Médiapart, 20 MAI 2019
Un collectif de militants, intellectuels et syndicalistes exhorte à refonder la gauche, déplorant que les «logiques d’affirmation des identités partisanes» aient pris le dessus, «réduisant dramatiquement le poids de la gauche dans la vie politique». Soutenant des listes différentes aux élections, ils appellent néanmoins à «construire du commun» par les luttes.
A la veille des élections européennes
, rarement la gauche n’a été en aussi mauvais état. Les logiques d’affirmation des « identités » partisanes qui ont pris le dessus se sont combinées avec l’incapacité à proposer une perspective d’espoir.

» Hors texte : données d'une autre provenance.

microRNA set: BC024139
Species: Mus musculus
Database: miEAA, miRTarBase mature

microRNAs (3):
- mmu-miR-298-5p
- mmu-miR-3474
- mmu-miR-709
# positive regulation of neuroblast proliferation

Organism: Bos taurus
Source: Gene Ontology annotations
Aspect: biological process
Evidence codes: IBA biological aspect of ancestor; IEA electronic annotation; ISS sequence or structural similarity

Any process that activates or increases the rate of neuroblast proliferation.

Genes annotated directly (5):
- CTNNB1 (catenin beta 1): involved in, ISS
- DCT (dopachrome tautomerase): involved in, IBA
- KDM1A (lysine demethylase 1A): involved in, IEA
- SMARCD3 (SWI/SNF related, matrix associated, actin dependent regulator of chromatin, subfamily d, member 3): involved in, IEA
- ZNF335 (zinc finger protein 335): involved in, IEA

Identifier: GO:0002052
Synonyms: up regulation of neuroblast proliferation; up-regulation of neuroblast proliferation; upregulation of neuroblast proliferation
Parent terms: is a positive regulation of neurogenesis; is a regulation of neuroblast proliferation; is a positive regulation of neural precursor cell proliferation
Regulates: positively regulates neuroblast proliferation
Congenital cystic eye
Homo sapiens, Enrichr library Rare Diseases GeneRIF ARCHS4 Predictions

Set type: genes associated with a disease
Resource: https://www.ncbi.nlm.nih.gov/gene/about-generif

Genes (200):
AC156455.2, ADAMTSL3, AGBL2, AK7, AL354828.2, AP006285.1, AP006285.2, AP4S1, ARMC3, ASB3, BCAS4, C17orf75, C2orf81, C2orf92, C4orf36, C6orf118, CA5A, CABP4, CC2D2A, CCDC122, CCDC146, CCDC150, CCDC157, CCDC24, CCDC30,
CCDC40, CDHR4, CEP112, CEP126, CETN2, CFAP206, CFAP221, CFAP263, CFAP43, CFAP52, CFAP54, CFAP69, CFAP74, CFAP91, CHD7, CHST6, CIMAP3, CLBA1, CNR2, CRX, DAW1, DCDC1, DMAC2L, DNAAF1, DNAH12,
DNAH2, DNAH6, DNAH7, DNAH9, DNAL1, DNALI1, DRAXIN, DRC1, DRC3, DRC8, DRC9, DYNC2LI1, DYNLT2B, DZANK1, EFCAB11, EFCAB12, EFCAB6, EFHB, EFHC1, EPB41L4A, ERCC4, FAM161A, FAM221A, FAM227A, FAM228B,
FAM229B, FANK1, FHAD1, FZD3, GSTO2, GTF2IRD2, HCAR1, HERC2P5, HERC2P8, HINFP, HOATZ, HSPA4L, HTN1, HYDIN, IFT22, IFT38, IFT81, INTU, IRAK1BP1, KB-1980E6.2, KCNG4, KIAA2012, KIF6, LHFPL5, LINC02210,
LRRC74B, LRRIQ1, LRTOMT, MAP3K19, MCF2L2, MEIOC, MLF1, MORN3, MYCBPAP, NEK5, NPHP1, NWD1, ODF2L, OLA1P3, OPHN1, OPRD1, PAAF1, PACRGL, PCDHA4, PCDHB1, PDE6A, PGBD4, PGM5P2, PKD1L2, PLEKHA5,
POLN, PPIL6, PPP5D1P, RABL2A, RCN2, RFX3, RILPL1, RNFT2, RP11-111M22.2, RP11-15G8.1, RP11-307A17.2, RPS6KA5, RSPH10B, RSPH10B2, RSPH3, SAG, SANBR, SCRG1, SLC9A4, SPA17, SPAG16, SPAG6, SPATA17, SPATA6L, SPC25,
SPEF2, SPINK9, SPIRE2, SRGAP3, SRP14, STK33, STMND1, STPG1, SUZ12P1, TCF23, TCTN1, TCTN2, TEKT2, TEX9, TMEM213, TMEM231, TMEM232, TMEM67, TOGARAM2, TRIM72, TSLIG3C, TSNAXIP1, TSPAN19, TTLL9, USHBP1,
VWA3A, WDR54, WDR93, WTIP, XPNPEP3, YWHAQP5, ZBBX, ZBTB8A, ZBTB8B, ZDHHC15, ZKSCAN3, ZNF273, ZNF382, ZNF397, ZNF626, ZNF665, ZNF674, ZNF677, ZNF70, ZNF713, ZNF714, ZNF774, ZNF793, ZNF8, ZNF891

La conséquence est un poids dramatiquement réduit de la gauche dans la vie politique.
Sortir de la spirale de l’éclatement, refonder une perspective d’espoir pour le XXIème siècle : voilà l’urgence.
C’est d’autant plus nécessaire que le petit monde qui dirige l’Union européenne sous l’autorité des gouvernements est glaçant : une seule discipline économique, une seule politique de plus en plus autoritaire. Pas de choix démocratique possible contre les traités, a dit le Président de la Commission. Résultats : la tragédie grecque, l’explosion du Brexit, les milliers de morts en Méditerranée, la montée des inégalités, le chômage et la misère, la poussée des nationalismes et de l’extrême droite avec des discours simplistes basés sur le mensonge, la haine et le rejet de l’autre.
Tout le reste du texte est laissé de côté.